**** RECORDED DATA

Gene list: Bonemarrow
Species: Homo sapiens
Database: Enrichr library Human Gene Atlas
Set type: genes expressed above or below average in a tissue or tissue sample
Resource: http://biogps.org/downloads/

Genes (52):
ABCA13, ADGRG3, ADIPOR1, ANKRD35, AZU1, BPI, CAMP, CD177, CEACAM1, CEACAM3, CEACAM8, CEBPE, CLC, CTSG, CYP27C1, CYP4F3, DCAF12, DEFA4, DHRS13, DNAJB13, ELANE, EPX, ESS2, FAM194C, FAR2,
FCAR, HBB, HMCN1, HSPA13, LCN2, LPCAT3, LTF, MAPK4, MKRN1, MMP8, MMP9, MPO, MS4A3, NOD1, PGLYRP1, PPP4R1L, PRG2, PRG3, PRTN3, RARG, RNASE2, RNASE3, S100A12, SIGLEC5, SLC25A37,
SLC25A39, SRGN
microRNA set: C1orf210
Species: Homo sapiens
Database: miEAA, miRTarBase mature

microRNAs (57):
- hsa-miR-3124-3p
- hsa-miR-6736-3p
- hsa-miR-1236-3p
- hsa-miR-4691-5p
- hsa-miR-7162-3p
- hsa-miR-219a-2-3p
- hsa-let-7f-5p
- hsa-miR-2682-3p
- hsa-miR-202-5p
- hsa-miR-371b-5p
- hsa-miR-6818-3p
- hsa-miR-6792-3p
- hsa-miR-4469
- hsa-miR-373-5p
- hsa-miR-4768-3p
- hsa-miR-6888-5p
- hsa-let-7i-5p
- hsa-miR-4458
- hsa-miR-7160-5p
- hsa-miR-3655
- hsa-miR-4326
- hsa-miR-4433a-3p
- hsa-miR-6884-5p
- hsa-miR-3617-3p
- hsa-miR-337-3p
- hsa-let-7b-5p
- hsa-miR-372-5p
- hsa-miR-6781-3p
- hsa-miR-4999-3p
- hsa-miR-98-5p
- hsa-miR-4478
- hsa-let-7e-5p
- hsa-miR-6892-3p
- hsa-miR-520g-3p
- hsa-miR-6749-3p
- hsa-miR-485-5p
- hsa-miR-520h
- hsa-let-7c-5p
- hsa-miR-371a-5p
- hsa-miR-665
- hsa-let-7d-5p
- hsa-miR-3664-3p
- hsa-let-7a-5p
- hsa-miR-616-5p
- hsa-miR-4695-5p
- hsa-let-7g-5p
- hsa-miR-3929
- hsa-miR-767-3p
- hsa-miR-130b-5p
- hsa-miR-3934-3p
- hsa-miR-26b-3p
- hsa-miR-202-3p
- hsa-miR-3973
- hsa-miR-6814-5p
- hsa-miR-642a-5p
- hsa-miR-2276-5p
- hsa-miR-4500
Gene list: nervous system
Species: Homo sapiens
Database: Harmonizome dataset TISSUES Text-mining Tissue Protein Expression Evidence Scores
Description: The nervous system is essentially a biological information highway, and is responsible for controlling all the biological processes and movement in the body, and can also receive information and interpret it via electrical signals which are used in this nervous system. It consists of the Central Nervous System (CNS), essentially the processing area and the Peripheral Nervous System which detects and sends electrical impulses that are used in the nervous system. (BRENDA Tissue and Enzyme Source Ontology, BTO_0001484)
Set type: tissue
Association: protein-tissue associations from automated text-mining of biomedical literature
Measurement: association by text-mining

Genes (1649):
POMC, TAC1, TH, BDNF, NGF, NPS, FOS, ACHE, GNRH1, NPY, CRH, CHAT, TRH, SST, PRL, CALCA, INS, GFAP, MBP, HTR1A, BCHE, PDYN, MAPT, PVALB, SYP,
CALB1, SOD2, PRNP, CCK, GDNF, CASP3, LEP, VIP, TRPV1, CNR1, DRD2, CALM1, CALM2, CALM3, OPRM1, GAD2, GHRH, CHRNA4, NTS, GAL, GRIN2B, AVP, CREB1, ENO2, APOE,
IGF1, APP, GRIA1, NES, MAP2, HCRT, SLC6A4, NTF3, DBH, DNAH8, IL1B, RBFOX3, CALB2, AKT1, ALB, MAOB, TNF, GRM5, ADCY2, NGFR, GHRL, MAOA, GRIN2A, PENK, GABBR1,
CDK5, GRM1, DCX, JUN, AQP4, NPPA, TACR1, FGF2, PSEN1, TPH1, SLC1A2, MAG, ADCYAP1, SYN1, CNTF, S100B, KNG1, HTT, NR3C1, CAT, GAD1, GAP43, HTR3A, COMT, NF1,
SHH, SMUG1, NOTCH1, MGAM, ESR1, DECR1, IL6, GLUL, BAX, BACE1, REN, MOG, GPX1, RELN, GPX4, MARCHF7, DDC, GPX5, GRP, PNOC, AGRP, NTF4, ACE, TP53, CORT,
GCG, AIF1, CA4, NF2, SLC18A2, SMN2, PMP22, SLC1A3, HSPA4, GRM2, CRHR1, DNTT, CD4, SLC18A3, TRPA1, SLC17A7, SLC17A6, LEPR, NRG1, MME, SCN8A, MECP2, PTGS2, SMN1, PNMT,
MAP4, NEFH, CAMK2G, OLIG2, MPZ, GAST, MMP9, FGF1, ABAT, NDUFB11, ADORA1, NCAM1, GRIA2, GLB1, GRIA4, PLAT, NPR1, PPY, TTR, MTOR, SLC6A2, GUCY2C, ASCL1, PYY, MC4R,
CARTPT, PAX6, FN1, AANAT, MAP1B, SRC, PSENEN, TARDBP, FAAH, TSPO, NOS3, RTN4, PLP1, SEMA3A, TF, TAP1, ABCB1, MNX1, CNP, GH1, TGFB1, STAT3, SLC6A1, NEFM, GPHN,
GALC, NPPB, LRRK2, SCN3A, P2RX3, HTR2C, BCS1L, GSK3B, ALPP, AR, GRIK1, ALPL, EDA, PER2, TUBA1A, EIF4G2, MAPK8, TSHB, CCKBR, ALPG, NR3C2, CCKAR, HK1, SYT1, PLA2G1B,
FOSB, EGFR, GNRHR, FMR1, GDF5, ATXN3, OTX2, AKR1B1, RICTOR, HMOX1, NTN1, ESR2, MEN1, GHSR, CCL2, FTL, PTEN, FTH1, RET, OPRL1, DRD3, GSR, KCNA1, OXT, DAG1,
SDF4, NGB, FUS, EIF2AK3, GLS2, DNM2, NEUROD1, IFNB1, ADA, UCN, PORCN, CHGA, NPPC, VIM, P2RX7, RTN4R, NRTN, B3GAT1, P2RX2, PARP1, SOX10, ACTG1, GJA1, NSF, CSN1S1,
L1CAM, PNPLA6, GSTA4, TRPM8, GSTA2, HRH3, PAFAH1B1, SCN10A, EGR1, GSTA1, GSTA3, ACTB, TRPC7, RHO, PCNA, CA1, EDN1, TNC, CDH2, ICAM1, BCL2L1, FYN, GRM4, RAC1, GLS,
RAC3, OXTR, GJD2, FGF8, DLG4, VEGFA, TJP1, INSR, SLC32A1, TPH2, HOMER1, PTGDS, MMP2, CST7, ASIC1, CD68, KISS1R, ISL1, DES, IDH1, KCNC1, ANK1, PTPA, LGALS4, DRD4,
SLC2A1, DMD, CRP, DAD1, MAPK3, GAPDH, SOX2, CDC42, GRIN2C, OPN4, HCN1, PPP1R1B, HDC, NRCAM, NRGN, C9orf72, DPYSL2, SCG2, PRKN, KCNA2, ADORA2A, KCNQ2, EPHB3, NT5E, OCLN,
CLOCK, ASMT, RAB3A, GRM7, CNTN2, PTPRZ1, GNA11, RNASEH2A, CLDN5, GNA15, CP, TSC2, HRH1, PSEN2, HDAC9, GJB1, FGFR1, LHB, FABP3, MARCKS, PTH, LHX3, PPP1R12A, PROP1, SNCA,
GYPE, ACP3, NOS1, GRN, REST, CAST, YWHAQ, PPARG, CBS, KCNMA1, DISC1, LAP3, GRIN2D, PTN, HNMT, NCAN, CASP9, TACR3, HIF1A, LDLR, CTSB, PHF1, F2, NOTCH3, PREP,
GOT2, IL1A, MAPK14, TACR2, INA, H3-3B, H3-3A, COL6A1, NOTCH4, MEA1, EPHA4, NEFL, IDE, SLC6A3, ERBB4, TLR4, THY1, RPIA, CXCL10, ADM, AIFM1, ARC, IGKV1-17, CARD17P, ITGAM,
POU4F1, ODC1, CRHR2, CACNA1A, TNR, SIRT1, CTSD, OMG, PTCH1, CPE, SNAP23, GCH1, ERBB2, TFRC, DBN1, AGT, H3-7, AMPH, KISS1, ARSA, EN1, ELAVL3, NFASC, P2RX4, NPFF,
CXCL12, PTK7, KCNJ10, PITX3, NEUROG2, LAMA2, SCN1A, CASP8, CD44, STX1A, GHRHR, NOL3, EDN3, CA2, HCN2, VAPA, GRIA3, PTPN11, TRPC3, CRYAB, SSTR2, TRIM37, SRR, MC3R, NEUROG1,
DLL1, FST, CNOT2, MUSK, APBB1, CGA, PICK1, NOS2, ITGA2, GALR2, MTR, CNTNAP1, STMN2, HEXA, PON1, ALDH5A1, GALR1, IAPP, ATF3, FOXG1, PGR, BMP4, FOXP2, LGI1, HRAS,
GAN, CD34, PTPRD, CST3, CRY1, TRPV4, SLC17A8, GOT1, HESX1, PER1, CAMK2A, PRLH, DBI, PLG, TECTA, VGF, NKX2-2, SOD1, JAK2, VAMP2, IL2, CD79A, DAO, DCTN1, GJB6,
ST8SIA2, KCNA4, BCL2, FABP7, NRP1, EN2, PDE4A, F3, SNCB, EDNRA, NLGN1, FKTN, ITPR1, MCHR1, HCRTR1, BSN, DRD1, ANK3, CCND1, POU1F1, OLIG1, WNT1, PROM1, IL10, CCR5,
MYO5A, NOG, SOCS3, PDE5A, SUCLG2, GNAS, CX3CR1, PAX2, ABCG2, PYGM, CA13, AGER, ARTN, TIMELESS, SULT2A1, NUMB, ATXN1, TNFRSF1A, MMD, PTPN12, NMU, SIX3, CASK, ADRA2A, CAMK2B,
SLC1A1, BCL2L11, HSPA8, NAIP, NKX2-1, BCAN, ASPA, GBX2, CHGB, PYGL, MPO, GLI1, EMX2, UBE3A, DIO2, ADRB2, CACNA1B, SLC1A6, PYGB, SCN2A, P2RX1, IDH2, TBR1, MYCN, RGS4,
GRIN1, PAM, STXBP1, KARS1, RB1, DLG1, KCNK9, HSP90AA1, BECN1, RYR1, CCL3, CCR2, CAMK4, SSTR1, EHMT1, MLN, TAT, KCNQ3, EMX1, NPC1, MGP, CDKN2A, VCP, IRF6, SLC8A1,
FGFR2, RCVRN, EGR2, CLN3, SHBG, DLG3, NRXN1, SCG5, NFE2L2, TRPC6, HES5, VLDLR, PANK2, IGF2, OPRK1, PPP1R9B, SYN3, DYRK1A, PTTG1, DSCAM, MGLL, FBXO17, GNRH2, EDNRB, PHOX2A,
UBB, ADAM10, IL1RN, ASIC2, CS, CREM, PANX1, TNFRSF1B, SNAP25, PCDH11X, IGFBP3, PROS1, VIPR1, GHR, SARS1, DNMT3B, G6PD, DTNBP1, CSTB, HOXB1, EFNA5, HLA-B, GNAQ, SERPINE2, TYRO3,
TYR, SPAST, KCNN3, PITX1, NMB, PPT1, ELANE, SMARCB1, CAV1, CAMP, VSX2, RPA3, P2RY2, CNTFR, NTRK2, EZR, NR4A2, SHANK3, FASLG, LINGO1, ELP1, SEMA3F, SSTR5, UBC, HMGB1,
NLE1, SPG11, SOX3, MDK, MGMT, HBA2, NFKBIA, TMTC1, VCAM1, TRHR, RPS27A, FSHB, ABCC8, LMX1B, ROBO2, ALS2, SORT1, PKM, PARK7, ANXA5, SNAP91, MT3, CDK4, SV2A, SORL1,
ZIC2, CTSS, GRM8, ADCY8, GCDH, AFP, CRLF1, OTX1, MDH1, SYN2, PTPN3, PDE10A, ASPM, TXN, HMOX2, CRY2, DPYSL5, SLC17A5, LHX4, APLP1, SP6, ADRB1, KLF10, PLA2G6, CLU,
SYT2, NTSR1, ATP7A, THRB, CSPG5, ATXN7, F8, LAMB2, UCP1, POU4F2, GBA1, IFNA1, CCL5, GALP, TRPV2, ATP11A, LMX1A, FLNA, PTGS1, FXN, SCN4A, TIMP1, PAH, HRH2, PRX,
STAT1, PFKM, IFT122, NR5A1, SERPINA6, TSC1, UCP2, HAND2, LRP8, SLC16A2, ASRGL1, MCPH1, ERVW-1, UTS2, EPOR, IARS1, B2M, ROBO1, ZHX2, PCDH11Y, APLP2, DNAJC5, PRLR, SAG, ATXN2,
FEV, MDH2, ENO1, ATM, GRB2, GLP1R, EPHB2, SIRT2, VWF, GPR162, PLEK, SOX1, KCNJ11, ROBO3, ITPR3, UCN3, HSD11B2, ADRA1D, AIP, TLR2, ACO2, RPS6KB1, APOD, SRPX2, CREBBP,
AADAT, ADNP, UCN2, PAX3, MB, DNM1, NTRK1, IGF1R, FLT1, ERBB3, UNC13A, PDGFRA, FSHR, NDN, HTR2A, MECOM, OGDH, DNM1L, RBM10, ASIC3, EPO, HBA1, TXNRD2, EFNA2, GLI3,
CHRM2, KCNJ12, CA3, RLN3, NEO1, MLX, DDIT3, SNCAIP, GSN, FSCN1, PC, MFN2, PRKAR1A, CRX, GRM3, GALR3, TPM1, CNTNAP2, GRIK4, IKBKG, APAF1, TDO2, DCC, PROK2, ADAR,
LYZ, SNCG, THOP1, GRIP1, MTHFR, NMT1, PINK1, WNT3A, NPTX2, PNMA2, MBTPS1, HCN4, SAR1A, SACS, LGALS1, EIF2S1, GUSB, PKLR, MRAP, FOLH1, IMPA1, KCNJ3, ARF3, MYLK, DLX1,
FURIN, SLC8A2, SEPTIN5, ELAVL2, PDGFB, PTS, ADCY1, CTSC, EFNB1, ADRA2C, GAL3ST1, CYP2D6, RAP2B, CXCL1, TGFB2, EFNB3, COX5A, IDO1, PSAP, GPER1, SPG7, RDX, RAB1B, CLIP1, SYNJ1,
SLC1A5, TRPC1, GJB2, ATP13A2, RHEB, CSN3, GRIN3A, SCN9A, SLC16A7, LHX2, ICAM5, CX3CL1, CXCR4, ELAVL4, JAG2, AVPR1B, CTBS, PPARA, PSPN, NRP2, MFGE8, DPYSL3, ADK, TG, NCSTN,
CYP2D7, BEAN1, PRIMA1, UNC13B, AGTR1, MTMR2, SH3GL2, NFIX, NMUR2, ATF4, MSN, QKI, CNTN5, MET, POLG, RGS7, POU3F2, FUT4, KCNA6, NLGN2, KCNJ2, KCNC4, POMGNT1, NLGN3, BMP2,
VCAN, SIM1, SSTR3, AP2M1, NR0B1, PLAU, ATOH1, CDKN1B, CBLN1, KMO, SYT4, XIAP, EGR3, CSF2, TRPC5, PTGES, FAT1, JMJD6, MMP3, GDAP1, CDKL5, NPY5R, HSPA1A, GAMT, HMGCR,
NPAS4, RAPSN, ANOS1, HSD3B1, TRPC4, KIF1A, VAMP1, TES, CALR, AVPR2, DNMT1, F2RL1, ALK, SLC7A11, PGF, ATP2B2, PHGDH, UTRN, CACNA1H, ADAMTS2, BMP7, CRMP1, GRID2, HPCA, LSAMP,
RARS1, SMPD1, MCM8, GUK1, CTSA, SMO, TAC3, CYP46A1, CKB, TRNAU1AP, MYEF2, SLC5A7, XPNPEP1, MMUT, POU3F4, CHRM1, PPIG, NFKBIZ, NPY2R, SSTR4, SOCS2, ENPEP, LIMK1, MRPS7, CSH2,
TRPV3, FKBP1A, NEUROD2, ABCA1, POMT1, DNAJB1, MIF, NCS1, HDAC2, PER3, CYP2B6, HTR1B, PIK3C2A, NPR3, SDC2, KCNK4, SLC6A8, UBE2K, RASGRF1, SRY, QDPR, LMNB1, CHRNA7, ZIC1, ADCY3,
AQP1, MAPK9, SMPD2, CXCR3, CA14, GLUD1, ANPEP, GLUD2, CCM2, PDXK, SLC11A2, CHRFAM7A, ARRB1, DYNC1H1, MC1R, PLA2G4A, HTR5A, GDA, NUCB2, DICER1, EFNB2, TLR3, NFIC, APLNR, FOXD3,
AMY1C, AMY1B, RIMS1, CLN6, AMY1A, GABRA1, SPTAN1, KRIT1, HDAC1, TPP1, RXFP3, HTN3, HTR1F, SCGN, CNTN6, MTDH, AGAP2, DLD, EPHB1, DPP6, SERPINE1, ARRB2, CAMKK2, EPB41, CDK2,
CDKN1A, STAR, EPHA7, CLN5, LIFR, KCNC2, NDEL1, CKMT1B, AP1M2, SLC30A3, KCNJ9, ADCY5, THRA, HSF1, PCSK2, ITM2B, IL1R1, EPHA5, NPSR1, SERPINB1, KCNK2, HOMER2, BACE2, CELSR3, MAP1A,
IRS1, PITX2, GCK, SATB2, ADAM17, NAGLU, NRN1, IL4, KIF5A, SQSTM1, HSPA5, OPA1, ANK2, CCNA2, KCNK18, RORA, CPA6, ALAD, BBS2, SNED1, MAPK1, CHMP2B, ALOX5, AHR, SEBOX,
ALLC, SGSH, SPP1, LOX, SDHD, DLX5, MAP3K11, TKT, ATP7B, ACD, NCOA1, HOXA2, MYD88, MYOD1, TRPM1, GSX2, PPIF, PEBP1, RPH3A, CPB1, OGT, HLA-C, TNNT2, DTNA, APEH,
CD59, CSH1, LHX6, GCLC, CASP6, LPP, SURF1, WDFY2, PLXNA1, CPLX2, STX8, INHA, PLXNA4, TNS1, APH1A, RGS2, ADRA1B, COA8, TFAM, KCNA5, CASR, CYP19A1, PGRMC1, DHCR24, SERPINC1,
GRM6, ARHGEF12, DBX1, CADM1, BAG1, ID2, ITGA4, CXCL8, LBR, KCNQ5, XBP1, FIG4, GNAT3, MDM2, KCNJ5, FGD1, NPAS2, LGALS3, SP8, AVPR1A, PDE1A, EPHA3, FGFR3, TXNDC9, CAV2,
TWNK, CDH1, STAU1, ST8SIA4, RCOR1, CFH, SLC25A27, CHRD, HEXB, LRP5, HPRT1, HAP1, NMS, DIO3, FEZF2, CDH4, ATP4A, IGFBP1, PFN2, SHANK1, PLCG1, PCLAF, DPP4, METTL13, ABCD1,
THRSP, FKBP5, ZNF804A, ADCY9, GNB5, ENTPD5, CACNA1G, ADCY7, CFD, CABIN1, KDR, YWHAE, NPW, NECTIN1, ADRA1A, PPP4C, CLN8, ARG2, KLK6, NANOG, GABRG2, LARS1, ATP12A, RYR3, PLCB1,
CPLX1, F2R, TIMP2, SPTB, MAP6, CTNND2, CR1, CAPN2, CHRM3, P2RY6, PCSK1, CRHBP, B4GALNT1, TNFSF10, CA12, SPTA1, NPEPPS, GFRA1, TAMALIN, SDC3, CDK5R1, GABRA2, NPBWR1, GIP, EEF2,
SLC12A6, PTH2, CANX, DNAH9, CD40, PACSIN1, SP1, HTRA2, EPM2A, CTF1, MMP12, KCNJ8, ADGRG1, FOXO1, EIF2B5, LDB1, LRPAP1, MRI1, SERPINA4, ABCC1, HOXA1, SLC1A7, NPC2, CLDN1, LTF,
PSMC6, ADO, NTRK3, MRGPRD, CDC5L, KCNJ4, CHRNA5, GLI2, F7, LATS1, PTF1A, ADCY6, F9, HNF4A, TFAP2A, KCNAB1, NMNAT1, PGK1, RACK1, DHX9, SELENOS, ANGPT1, NPAT, RBPJ, NPTXR,
HTR4, ACKR5, ELAVL1, KCNK10, NOCT, ATOH7, CLDN11, KCNAB2, SV2B, CXCL9, ACAN, RAC2, RGS7BP, SOX11, CASP2, CSAD, MYRF, FKRP, IGHMBP2, GJC2, IGFBP2, MAP3K12, H4C3, H4C2, H4C1,
H4C6, H4C5, H4C4, H4C12, H4C11, H4C9, H4C8, H4C15, H4C14, JAG1, POMT2, MC5R, H4C13, TAAR1, TXNL4B, H4C16, TGFB3, PROKR2, PPP2CA, CPEB1, PSD, AHSG, GPR17, GRK2, GRPR,
HSPA9, ARNT2, MPIG6B, SCN1B, PVR, GABARAP, ADCY4, MC2R, CACNA1C, HSPB1, NAV1, VDAC1, KIAA0319, RBFOX1, ATRX, FLOT1, DSE, LARGE1, CRYGD, BIRC5, PDE4B, THTPA, RAMP1, ARF6, PFN1,
SHC3, UNC5A, BOC, TBX1, LYPLA1, SCARB1, TPPP, CLDN7, MLC1, PTGER4, UNC5C, UNC5B, SDHB, ADCY10, NEUROD6, RLBP1, ENTPD2, HTRA1, TSKU, HSPD1, PICALM, FKBP4, ATG5, SKAP2, SOX9,
CABP1, AKR1A1, PIDD1, NR2E1, CHD7, TNFRSF19, HCN3, ATG7, CALCRL, HSF4, OGG1, GPR55, FA2H, NHLRC1, VCL, PPP3CA, HSPB8, ACKR1, KRAS, GABRB3, IDUA, KAT5, CYP2E1, MYT1L, MYBPC1,
XRCC6, DRD5, APOA1, UBE2S, SRF, KLK1, ADRA2B, HLA-DOB, NRL, MCF2, DNAH14, DNAH12, FOXP3, RPS6, VSNL1, SEMA4D, SCARB2, SNAPIN, CTSL, NNAT, AP2B1, MEF2C, IGLL5, NAPA, EPS15,
HCRTR2, REL, PTPRC, MFN1, LPA, KIF5B, GRIK2, PDE4D, MAP3K13, SLC24A1, MSX1, ANXA2, PTMS, TRHDE, CCL4, CDNF, DARS1, DARS2, ARX, ARHGEF9, SEMA6C, CCR1, CD36, MIB1, SELE,
IRS2, ENPP2, BIN1, JUND, RPS19, PDSS1, LMNA, NME2, GABRA5, MYOG, RASA1, FZD1, HOXB2, NKX6-2, HSD11B1, ANXA1, PTER, PLCB4, SMAD2, CKM, NEDD4, SERPINB6, CDH8, PPFIA3, KIF21A,
SPTBN4, CLEC2B, NAA50, TERT, CLEC10A, SHANK2, OPHN1, HNRNPC, PRRC2A, CXCR2, BSCL2, PLA2G2A, APPL1, POU3F3, CNTN4, TTL, ATF6, IRF1, CYGB, HNRNPA1, LTA, SLC6A7, CDK5RAP2, CHKA, MARK2,
CD200, HNRNPA2B1, UBA52, FGF17, LHX1, TRPM5, SIRT3, CCND2, NUMBL, LHX5, AGAP3, SCRT1, RORB, PPP1CA, COLQ, TLX3, RIPK4, AGA, BANF1, OPTN, IL18, FTO, PPFIA1, WDR20, PXN,
GJC1, DIABLO, HAND1, FRY, ACE2, SPTBN2, PTBP1, PCLO, ARHGDIA, KYAT1, SGK1, HPX, PMCH, SETX, SLC2A2, LCK, PDGFRB, PPP3CC, SLC22A3, CDKN1C, CDH7, PROX1, ATL1, CLEC3A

********

• **WHAT TO DO**
In the data above, find the line that contains "- hsa-let-7c-5p" and the line that contains "- hsa-miR-3973". Repeat exactly those lines and every line between them, and only those.

• **SOLUTION FOR THIS TASK**
- hsa-let-7c-5p
- hsa-miR-371a-5p
- hsa-miR-665
- hsa-let-7d-5p
- hsa-miR-3664-3p
- hsa-let-7a-5p
- hsa-miR-616-5p
- hsa-miR-4695-5p
- hsa-let-7g-5p
- hsa-miR-3929
- hsa-miR-767-3p
- hsa-miR-130b-5p
- hsa-miR-3934-3p
- hsa-miR-26b-3p
- hsa-miR-202-3p
- hsa-miR-3973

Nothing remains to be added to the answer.